Every 16 minutes someone dies waiting for care in Spain

by Lorraine Williamson
waiting for care in Spain

Spain’s dependency care system is once again under harsh scrutiny after a new report claimed that 32,704 people died in 2025 while waiting for help, the equivalent of one person every 16 minutes. The figures have reopened a long-running debate over delays, regional inequality, and whether the country’s ageing population is pushing the care system beyond what it can currently cope with.

The headline number comes from the XXVI Dictamen del Observatorio Estatal de la Dependencia, presented on Friday in Congress by the Association of Directors and Managers of Social Services. According to the report, those deaths included people still waiting to have their level of dependency formally assessed, as well as others whose dependency had already been recognised but who were still waiting for support to begin.

More than 258,000 people are still waiting

The report says 258,167 people remained somewhere on the dependency waiting list at the end of 2025, while the average processing time from application to resolution rose to 341 days, seven more than a year earlier. That is close to a full year of waiting for families already dealing with frailty, disability or growing care needs at home.

That figure matters because dependency care in Spain covers some of the most basic everyday needs: washing, dressing, eating, moving around safely and living with dignity. When delays stretch on, the burden often shifts back onto relatives, many of whom are already juggling work, health problems or unpaid caring responsibilities of their own.

A system under pressure, despite more people being helped

The report does not suggest the system is standing still. It says 1,784,369 people had a recognised dependency situation by the end of 2025, and that the number of people receiving support increased during the year.

But the wider picture is more complicated. An official Ministry of Social Rights / IMSERSO update published in January said the dependency system had reduced its main waiting list to 152,693 people by December 2025 and reached a record 1,635,462 beneficiaries receiving effective support.

That apparent gap in the numbers reflects a difference in how the backlog is counted. The ministry update focuses on the system’s main waiting list for people already inside the SAAD process, while the observatory’s broader figure includes people in different stages of delay across the whole dependency pathway. In other words, both sets of numbers point to improvement in some areas, but they also show that the bottleneck is still far from solved.

Huge regional differences remain

One of the sharpest findings is the territorial divide. El País, reporting on the same observatory study, said waiting times range from 559 days in Murcia to 113 days in Castilla y León. It also said only six regions passed the report’s assessment of system performance, while Spain as a whole scored 4.8 out of 10.

That means where a person lives can still have a huge impact on how quickly they are assessed and what kind of support they receive. For a system built around legal rights to care, that remains one of the most politically sensitive problems.

Spending is up, but critics say it is still not enough

The observatory says total spending on dependency care reached more than €13.5 billion in 2025, the highest figure since the system began. Even so, critics argue that investment remains too low compared with the EU average, and that some regions continue to rely heavily on lower-cost support such as family care payments and telecare rather than more intensive services.
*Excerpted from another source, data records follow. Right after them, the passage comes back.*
Vesicle trafficking > ER export trafficking > protein cargo receptor activities
Carica papaya, MapMan bin assignment (PLAZA 5.0)

Identifier: 22.1.2
Parent terms: is a Vesicle trafficking > ER export trafficking
Child terms with annotated genes: Vesicle trafficking > ER export trafficking > protein cargo receptor activities > P24 GPI-anchor protein cargo receptor complex (7); Vesicle trafficking > ER export trafficking > protein cargo receptor activities > membrane protein cargo receptor (CNIH) (2)

Vesicle trafficking > ER export trafficking > protein cargo receptor activities > P24 GPI-anchor protein cargo receptor complex (7):
- Cpa.g.sc1.60
- Cpa.g.sc211.37
- Cpa.g.sc14.112
- Cpa.g.sc36.44
- Cpa.g.sc12.120
- Cpa.g.sc113.62
- Cpa.g.sc44.126

Vesicle trafficking > ER export trafficking > protein cargo receptor activities > membrane protein cargo receptor (CNIH) (2):
- Cpa.g.sc29.77
- Cpa.g.sc85.119
External stimuli response > light > red/far red light > substrate adaptor module of CUL4-DDB1 ubiquitin ligase complex > regulator component SPA
Setaria italica, MapMan bin assignment (PLAZA 5.0)

Identifier: 26.1.1.3.2
Parent terms: is a External stimuli response > light > red/far red light > substrate adaptor module of CUL4-DDB1 ubiquitin ligase complex

Genes assigned to this bin (1):
- Seita.3G139600
Predicted complex AGPAT4-AIG1-C15orf61-C3AR1 and others
Organism: Homo sapiens
Complex Portal accession: CPX-11798

Components:
C15orf61 (Uncharacterized protein C15orf61, UniProt A6NNL5)
SC5D (Lathosterol oxidase, UniProt O75845)
VIPR2 (Vasoactive intestinal polypeptide receptor 2, UniProt P41587)
C3AR1 (C3a anaphylatoxin chemotactic receptor, UniProt Q16581)
VEZT (Vezatin, UniProt Q9HBM0)
AGPAT4 (1-acyl-sn-glycerol-3-phosphate acyltransferase delta, UniProt Q9NRZ5)
AIG1 (Androgen-induced gene 1 protein, UniProt Q9NVV5)

hu.MAP: huMAP3_09975.1
Evidence: machine learning method evidence used in automatic assertion (ECO:0008004)
DNA damage response > nucleotide excision repair (NER) > global genome nucleotide excision repair (GG-NER) > UV-damaged DNA-binding protein (UV-DDB) heterodimer
Zea mays, MapMan bin assignment (MapMan store resource 537)

Identifier: 14.6.1.3
Parent terms: is a DNA damage response > nucleotide excision repair (NER) > global genome nucleotide excision repair (GG-NER)
Child terms with annotated genes: DNA damage response > nucleotide excision repair (NER) > global genome nucleotide excision repair (GG-NER) > UV-damaged DNA-binding protein (UV-DDB) heterodimer > ubiquitination complex adapter component DDB1 (2); DNA damage response > nucleotide excision repair (NER) > global genome nucleotide excision repair (GG-NER) > UV-damaged DNA-binding protein (UV-DDB) heterodimer > component DDB2 (1)

DNA damage response > nucleotide excision repair (NER) > global genome nucleotide excision repair (GG-NER) > UV-damaged DNA-binding protein (UV-DDB) heterodimer > ubiquitination complex adapter component DDB1 (2):
Zm00001d009745, LOC100279448

DNA damage response > nucleotide excision repair (NER) > global genome nucleotide excision repair (GG-NER) > UV-damaged DNA-binding protein (UV-DDB) heterodimer > component DDB2 (1):
- LOC100381699 (DNA damage-binding protein 2)
Urea cycle in Hypsizygus marmoreus

Class: Nitrogen metabolism. Proteins placed by automatic annotation (unreviewed entries).

Sub-pathway: L-ornithine and urea from L-arginine
Step 1 of 1: arginase (EC 3.5.3.1). Genes: aga-1 (Hypma_011771, A0A369JGA9)
  L-arginine + H2O = urea + L-ornithine [RHEA:20569]
Organism: Roseovarius nubinhibens ISM. Proteins placed by automatic annotation (unreviewed entries).

Sub-pathway: L-ornithine and urea from L-arginine
Step 1 of 1: arginase (EC 3.5.3.1). Genes: ISM_14535 (A3SNQ1)
  L-arginine + H2O = urea + L-ornithine [RHEA:20569]

Pathway: urea cycle (nitrogen metabolism) in Roseovarius nubinhibens ISM.
EMBL GEMs Streptomyces specialis type strain GW41 1564: Nucleotide Metabolism
Organism: Streptomyces specialis type strain GW41 1564
3 reactions and 3 genes.
The model file names no subsystems; reactions are grouped by the subsystem or pathway that their identifiers have in BiGG, VMH, KEGG or MetaCyc.

1. Adenylate kinase (Inorganic triphosphate), EC 2.7.4.3
   AMP + Inorganic triphosphate <=> ADP + Diphosphate  (cytosol)
   Genes: WP_059012893.1

2. CTP synthase  NH3, EC 6.3.4.2
   ATP + Ammonium + UTP => ADP + CTP + 2 H+ + Phosphate  (cytosol)
   Genes: WP_059009554.1

3. 5-Methylcytosine aminohydrolase, EC 3.5.4.1
   H+ + H2O + 5-Methylcytosine <=> Ammonium + Thymine  (cytosol)
   Genes: WP_059010358.1
# RNA biosynthesis > RNA polymerase II-dependent transcription > RNA polymerase-II phosphorylation/dephosphorylation > group-III phosphatase

Organism: Dioscorea dumetorum
Source: MapMan bin assignment (PLAZA 5.0)

Genes assigned to this bin (4):
- DDU049G0154
- DDU799G0008
- DDU613G0411
- DDU800G0011

Identifier: 15.3.2.4
Parent terms: is a RNA biosynthesis > RNA polymerase II-dependent transcription > RNA polymerase-II phosphorylation/dephosphorylation
Path2Models BMID000000142146: Cysteine and methionine metabolism
Organism: Thiomonas sp. (strain 3As)
29 reactions and 26 genes.
The model assigns no subsystems; reactions are grouped by the KEGG pathway of their KEGG reaction. Arrows are two-way because the pipeline did not curate directions.

- ATP + L-aspartate(1-) <=> 4-phosphonato-L-aspartic acid(2-) + ADP in the intracellular. ATP:L-aspartate 4-phosphotransferase (EC 2.7.2.4), encoded by THI_RS02120 [THI_0449].
- H(+) + 4-phosphonato-L-aspartic acid(2-) + NADPH <=> L-aspartate 4-semialdehyde + NADP(+) + phosphate in the intracellular. L-Aspartate-4-semialdehyde:NADP+ oxidoreductase (phosphorylating) (EC 1.2.1.11), encoded by asd [THI_2703].
- H(+) + NADH(2-) + L-aspartate 4-semialdehyde <=> L-homoserine zwitterion + NAD(+) in the intracellular. L-Homoserine:NAD+ oxidoreductase (EC 1.1.1.3), encoded by THI_RS11195 [THI_2442].
- H(+) + L-aspartate 4-semialdehyde + NADPH <=> L-homoserine zwitterion + NADP(+) in the intracellular. L-homoserine:NADP+ oxidoreductase (EC 1.1.1.3), encoded by THI_RS11195 [THI_2442].
- CoA + O-acetyl-L-homoserine zwitterion <=> acetyl-CoA(4-) + L-homoserine zwitterion in the intracellular. Acetyl-CoA:L-homoserine O-acetyltransferase (EC 2.3.1.31), encoded by metX [THI_0239].
- CoA + O-acetyl-L-serine zwitterion <=> acetyl-CoA(4-) + L-serine in the intracellular. acetyl-CoA:L-serine O-acetyltransferase (EC 2.3.1.30), encoded by cysE [THI_1251] or THI_RS18490 [THI_2482] or THI_RS17355 [THI_3766].
- 2-aminoacrylic acid + H2O <=> L-serine in the intracellular. L-Serine hydro-lyase (EC 4.3.1.17), encoded by THI_RS13695 [THI_2970].
- adenine + 5-S-methyl-5-thio-alpha-D-ribofuranose <=> 5'-S-methyl-5'-thioadenosine + H2O in the intracellular. Methylthioadenosine methylthioribohydrolase (EC 3.2.2.16, 3.2.2.9), encoded by THI_RS03430 [THI_0759].
- H(+) + spermidine(3+) + 5'-S-methyl-5'-thioadenosine <=> putrescine + S-adenosylmethioninaminium in the intracellular. S-adenosylmethioninamine:putrescine 3-aminopropyltransferase (EC 2.5.1.16), encoded by THI_RS01465 [THI_0317].
- H(+) + 5'-S-methyl-5'-thioadenosine + spermine(4+) <=> spermidine(3+) + S-adenosylmethioninaminium in the intracellular. S-adenosylmethioninamine:spermidine 3-aminopropyltransferase (EC 2.5.1.16, 2.5.1.22), encoded by THI_RS01465 [THI_0317].
- H2O + L-cystathionine dizwitterion <=> homocysteine zwitterion + NH4(+) + pyruvate in the intracellular. L-cystathionine L-homocysteine-lyase (deaminating; pyruvate-forming) (EC 4.4.1.8), encoded by THI_RS09665 [THI_2112].
- O-succinyl-L-homoserinate(1-) + hydrogen sulfide <=> homocysteine zwitterion + succinate(2-) in the intracellular. O4-succinyl-L-homoserine:hydrogen sulfide S-(3-amino-3-carboxypropyl)transferase (EC 2.5.1.-, 2.5.1.48, 4.2.99.9), encoded by THI_RS12350 [THI_2692].
- L-methionine zwitterion + (6S)-5,6,7,8-tetrahydrofolate <=> homocysteine zwitterion + 5-methyltetrahydrofolate(2-) in the intracellular. 5-Methyltetrahydrofolate:L-homocysteine S-methyltransferase (EC 2.1.1.13, 2.1.1.14), encoded by metH [THI_3355] or THI_RS17425 [THI_3781] or metE [THI_3493].
- homocysteine zwitterion + 5-methyltetrahydropteroyltri-L-glutamate(4-) <=> tetrahydropteroyltri-L-glutamate(4-) + L-methionine zwitterion in the intracellular. 5-Methyltetrahydropteroyltri-L-glutamate:L-homocysteine S-methyltransferase (EC 2.1.1.14), encoded by metE [THI_3493] or metH [THI_3355] or THI_RS17425 [THI_3781].
- 4-methylthio-2-oxobutanoate + L-glutamate <=> 2-oxoglutarate + L-methionine zwitterion in the intracellular. R07396 (EC 2.6.1.2, 2.6.1.42, 2.6.1.5, 2.6.1.57, 2.6.1.6, 2.6.1.73), encoded by THI_RS10475 [THI_2281].
- H2O + ATP + L-methionine zwitterion <=> diphosphate(3-) + S-adenosyl-L-methionine + phosphate in the intracellular. ATP:L-methionine S-adenosyltransferase (EC 2.5.1.6), encoded by metK [THI_2573].
- H(+) + a DNA 5-methylcytosine + S-adenosyl-L-homocysteine <=> DNA-Cytosines + S-adenosyl-L-methionine in the intracellular. S-Adenosyl-L-methionine:DNA (cytosine-5-)-methyltransferase (EC 2.1.1.37), encoded by THI_RS17775 [THI_p0025].
- H(+) + S-adenosyl-L-homocysteine + L-methionine zwitterion <=> homocysteine zwitterion + S-adenosyl-L-methionine in the intracellular. S-Adenosyl-L-methionine:L-homocysteine S-methyltransferase (EC 2.1.1.-, 2.1.1.10), encoded by metH [THI_3355] or metE [THI_3493] or THI_RS17425 [THI_3781].
- S-adenosyl-L-homocysteine + H2O <=> homocysteine zwitterion + adenosine in the intracellular. S-Adenosyl-L-homocysteine hydrolase (EC 3.3.1.1), encoded by ahcY [THI_2563].
- O-acetyl-L-homoserine zwitterion + hydrogen sulfide <=> homocysteine zwitterion + acetate in the intracellular. O-acetyl-L-homoserine:hydrogen sulfide S-(3-amino-3-carboxypropyl)transferase (EC 2.5.1.49, 4.2.99.10, 4.2.99.8), encoded by THI_RS15510 [THI_3361].
- acetate + L-cysteine zwitterion <=> O-acetyl-L-serine zwitterion + hydrogen sulfide in the intracellular. O3-acetyl-L-serine:hydrogen-sulfide 2-amino-2-carboxyethyltransferase (EC 2.5.1.47, 2.5.1.49, 2.5.1.65, 4.2.99.8), encoded by cysM [THI_2264].
- H(+) + S-sulfo-L-cysteine + acetate <=> trioxidosulfanidosulfate(1-) + O-acetyl-L-serine zwitterion in the intracellular. O3-Acetyl-L-serine acetate-lyase (adding hydrogen sulfide) (EC 2.5.1.47, 2.5.1.48), encoded by cysM [THI_2264].
- pyruvate + trioxidosulfanidosulfate(1-) <=> 3-mercaptopyruvate + HSO(3)(-) in the intracellular. 3-Mercaptopyruvate:cyanide sulfurtransferase (EC 2.8.1.2), encoded by THI_RS00845 [THI_0185] or THI_RS08160 [THI_1784] or THI_RS11080 [THI_2417] or THI_RS15605 [THI_3380] or THI_RS16215 [THI_3517].
- H(+) + thioredoxin + trioxidosulfanidosulfate(1-) + O-acetyl-L-homoserine zwitterion <=> homocysteine zwitterion + thioredoxin disulfide + acetate + HSO(3)(-) in the intracellular. O-acetyl-L-homoserine acetate-lyase (L-homocysteine forming) (EC 2.5.1.49), encoded by THI_RS15510 [THI_3361].
- homocysteine zwitterion + betaine <=> N,N-dimethylglycine zwitterion + L-methionine zwitterion in the intracellular. Trimethylaminoacetate:L-homosysteine S-methyltransferase (EC 2.1.1.5), encoded by metH [THI_3355] or metE [THI_3493] or THI_RS17425 [THI_3781].
- H2O + dioxygen + L-methionine zwitterion <=> NH4(+) + hydrogen peroxide + 4-methylthio-2-oxobutanoate in the intracellular. L-Methionine:oxygen oxidoreductase (deaminating) (EC 1.4.3.2), encoded by THI_RS10475 [THI_2281].
- H2O + L-cystine zwitterion <=> NH4(+) + pyruvate + 3-disulfanyl-L-alanine zwitterion in the intracellular. L-Cystine L-Cysteine-lyase (deaminating) (EC 4.4.1.1, 4.4.1.8), encoded by THI_RS09665 [THI_2112].
- H2O + L-cysteine zwitterion <=> H(+) + NH4(+) + pyruvate + hydrogen sulfide in the intracellular. L-Cysteine hydrogen-sulfide-lyase (deaminating; pyruvate-forming) (EC 4.1.99.1, 4.4.1.1, 4.4.1.8), encoded by THI_RS09665 [THI_2112].
- adenine + S-(5-deoxy-D-ribos-5-yl)-L-homocysteine zwitterion <=> S-adenosyl-L-homocysteine + H2O in the intracellular. S-Adenosyl-L-homocysteine homocysteinylribohydrolase (EC 3.2.2.9), encoded by THI_RS03430 [THI_0759].

Genes: THI_RS02120, asd, THI_RS11195, THI_RS12350, THI_RS10475, THI_RS03430, THI_RS01465, metH, THI_RS17425, metE, THI_RS09665, metK, ahcY, THI_RS17775, cysM, cysE, THI_RS18490, THI_RS17355, THI_RS13695, THI_RS00845, THI_RS08160, THI_RS11080, THI_RS15605, THI_RS16215, metX, THI_RS15510
MapMan bin: Cellular respiration > oxidative phosphorylation > NADH dehydrogenase complex > assembly > assembly factor (CIAF1)
Species: Sorghum bicolor
Database: MapMan bin assignment (PLAZA 5.0)
Identifier: 2.4.1.5.1
Parent terms: is a Cellular respiration > oxidative phosphorylation > NADH dehydrogenase complex > assembly

Genes assigned to this bin (1):
- LOC8085662 (uncharacterized LOC8085662)
Carnitine biosynthesis in Triplophysa tibetana

Class: Amine and polyamine biosynthesis. Proteins placed by automatic annotation (unreviewed entries).

Member: trimethyllysine dioxygenase (EC 1.14.11.8). Genes: E1301_Tti019678 (A0A5A9PHS1)
  N(6),N(6),N(6)-trimethyl-L-lysine + 2-oxoglutarate + O2 = (3S)-3-hydroxy-N(6),N(6),N(6)-trimethyl-L-lysine + succinate + CO2 [RHEA:14181]
Member: gamma-butyrobetaine dioxygenase (EC 1.14.11.1). Genes: E1301_Tti012687 (A0A5A9PNF8)
  4-(trimethylamino)butanoate + 2-oxoglutarate + O2 = carnitine + succinate + CO2 [RHEA:24028]
Carnitine biosynthesis in Aspergillus brasiliensis CBS 101740

Class: Amine and polyamine biosynthesis. Proteins placed by automatic annotation (unreviewed entries).

Member: trimethyllysine dioxygenase (EC 1.14.11.8). Genes: ASPBRDRAFT_155750 (A0A1L9UG67)
  N(6),N(6),N(6)-trimethyl-L-lysine + 2-oxoglutarate + O2 = (3S)-3-hydroxy-N(6),N(6),N(6)-trimethyl-L-lysine + succinate + CO2 [RHEA:14181]
One subsystem of EMBL GEMs Lewinella persica DSM 23188, a genome-scale metabolic model of Lewinella persica DSM 23188: 11 reactions and 7 genes.
The model file names no subsystems; reactions are grouped by the subsystem or pathway that their identifiers have in BiGG, VMH, KEGG or MetaCyc.

1. Tetrahydrodipicolinate acetyltransferase, EC 2.3.1.-, 2.3.1.89
   Acetyl-CoA + H2O + 2,3,4,5-Tetrahydrodipicolinate => CoA + N Acetyl L 2 amino 6 oxopimelate  (cytosol)
   Genes: WP_020568653.1

2. Acetyl L L diaminopimelate aminotransferase
   L-Glutamate + N Acetyl L 2 amino 6 oxopimelate => 2-Oxoglutarate + N6 Acetyl LL 2 6 diaminopimelate  (cytosol)

3. N6 acetyl LL 2 6 diaminoheptanedioate amidohydrolase
   H2O + N6 Acetyl LL 2 6 diaminopimelate <=> LL-2,6-Diaminoheptanedioate + Acetate  (cytosol)
   Genes: WP_020567172.1

4. Imidazole glycerol 3 phosphate synthase, EC 2.4.2.-, 4.1.3.-, 4.3.2.
   L-Glutamine + 5-[(5-phospho-1-deoxyribulos-1-ylamino)methylideneamino]-1-(5-phosphoribosyl)imidazole-4-carboxamide => 5-Amino-1-(5-Phospho-D-ribosyl)imidazole-4-carboxamide + D-erythro-1-(Imidazol-4-yl)glycerol 3-phosphate + L-Glutamate + 2 H+  (cytosol)
   Genes: WP_020568777.1

5. Histidinol phosphate transaminase, EC 2.6.1.9
   L-Glutamate + 3-(Imidazol-4-yl)-2-oxopropyl phosphate => 2-Oxoglutarate + H+ + L-Histidinol phosphate  (cytosol)
   Genes: WP_020566803.1

6. Imidazolonepropionase, EC 3.5.2, 3.5.2.7
   H2O + 4-Imidazolone-5-propanoate => N-Formimidoyl-L-glutamate  (cytosol)
   Genes: WP_020568786.1

7. Methylmalonate semialdehyde dehydrogenase  acylating
   CoA + NAD+ + S Methylmalonate semialdehyde => CO2 + NADH + Propanoyl-CoA  (cytosol)

8. 5 deoxyribos 5 ylhomocysteinase, EC 4.4.1.21
   H2O + S-Ribosyl-L-homocysteine => L-Homocysteine + D-Ribose  (cytosol)

9. Tryptophanase  L cysteine, EC 4.4.1.1, 4.4.1.28, 4.4.1.8
   L-Cysteine + H2O => H+ + Hydrogen sulfide + Ammonium + Pyruvate  (cytosol)
   Genes: WP_020570697.1

10. L methionine S oxide reductase  trdrd, EC 1.8.4.13, 1.8.4.14
   Reduced thioredoxin + L Methionine S oxide => H2O + L-Methionine + Oxidized thioredoxin  (cytosol)
   Genes: WP_020568022.1

11. L methionine S oxide reductase  H2O2
   Hydrogen peroxide + L-Methionine => H2O + L Methionine S oxide  (cytosol)
   Genes: WP_020568022.1

Subsystem: Amino acids and related molecules
MapMan bin: Amino acid metabolism > biosynthesis > glutamate family > glutamate-derived amino acids > gamma-aminobutyrate (GABA)
Species: Oryza alta
Database: MapMan bin assignment (PLAZA 5.0)
Identifier: 4.1.1.1.3
Parent terms: is a Amino acid metabolism > biosynthesis > glutamate family > glutamate-derived amino acids
Child terms with annotated genes: Amino acid metabolism > biosynthesis > glutamate family > glutamate-derived amino acids > gamma-aminobutyrate (GABA) > glutamate decarboxylase (11)

Amino acid metabolism > biosynthesis > glutamate family > glutamate-derived amino acids > gamma-aminobutyrate (GABA) > glutamate decarboxylase (11):
- GWHGAZTO079480
- GWHGAZTO001388
- GWHGAZTO095503
- GWHGAZTO022980
- GWHGAZTO026407
- GWHGAZTO029801
- GWHGAZTO076319
- GWHGAZTO022979
- GWHGAZTO029795
- GWHGAZTO048879
- GWHGAZTO079491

That criticism goes to the heart of the current argument. The issue is no longer only how many people are in the system, but what sort of care they actually receive, how quickly they receive it, and whether the support matches real needs rather than budget constraints.

Why this issue is only likely to grow

Spain is one of Europe’s oldest societies, and demand for long-term care is not moving in one direction. It is increasing. That means delays that already look severe today could become even harder to reduce in the coming years unless staffing, funding and bureaucracy are tackled together.

The political pressure is unlikely to fade either. Nearly two decades after Spain’s dependency law was introduced, the latest figures suggest the system is still caught between progress and overload. More people are being helped than before, but tens of thousands are still waiting too long — and for some, the help arrives too late.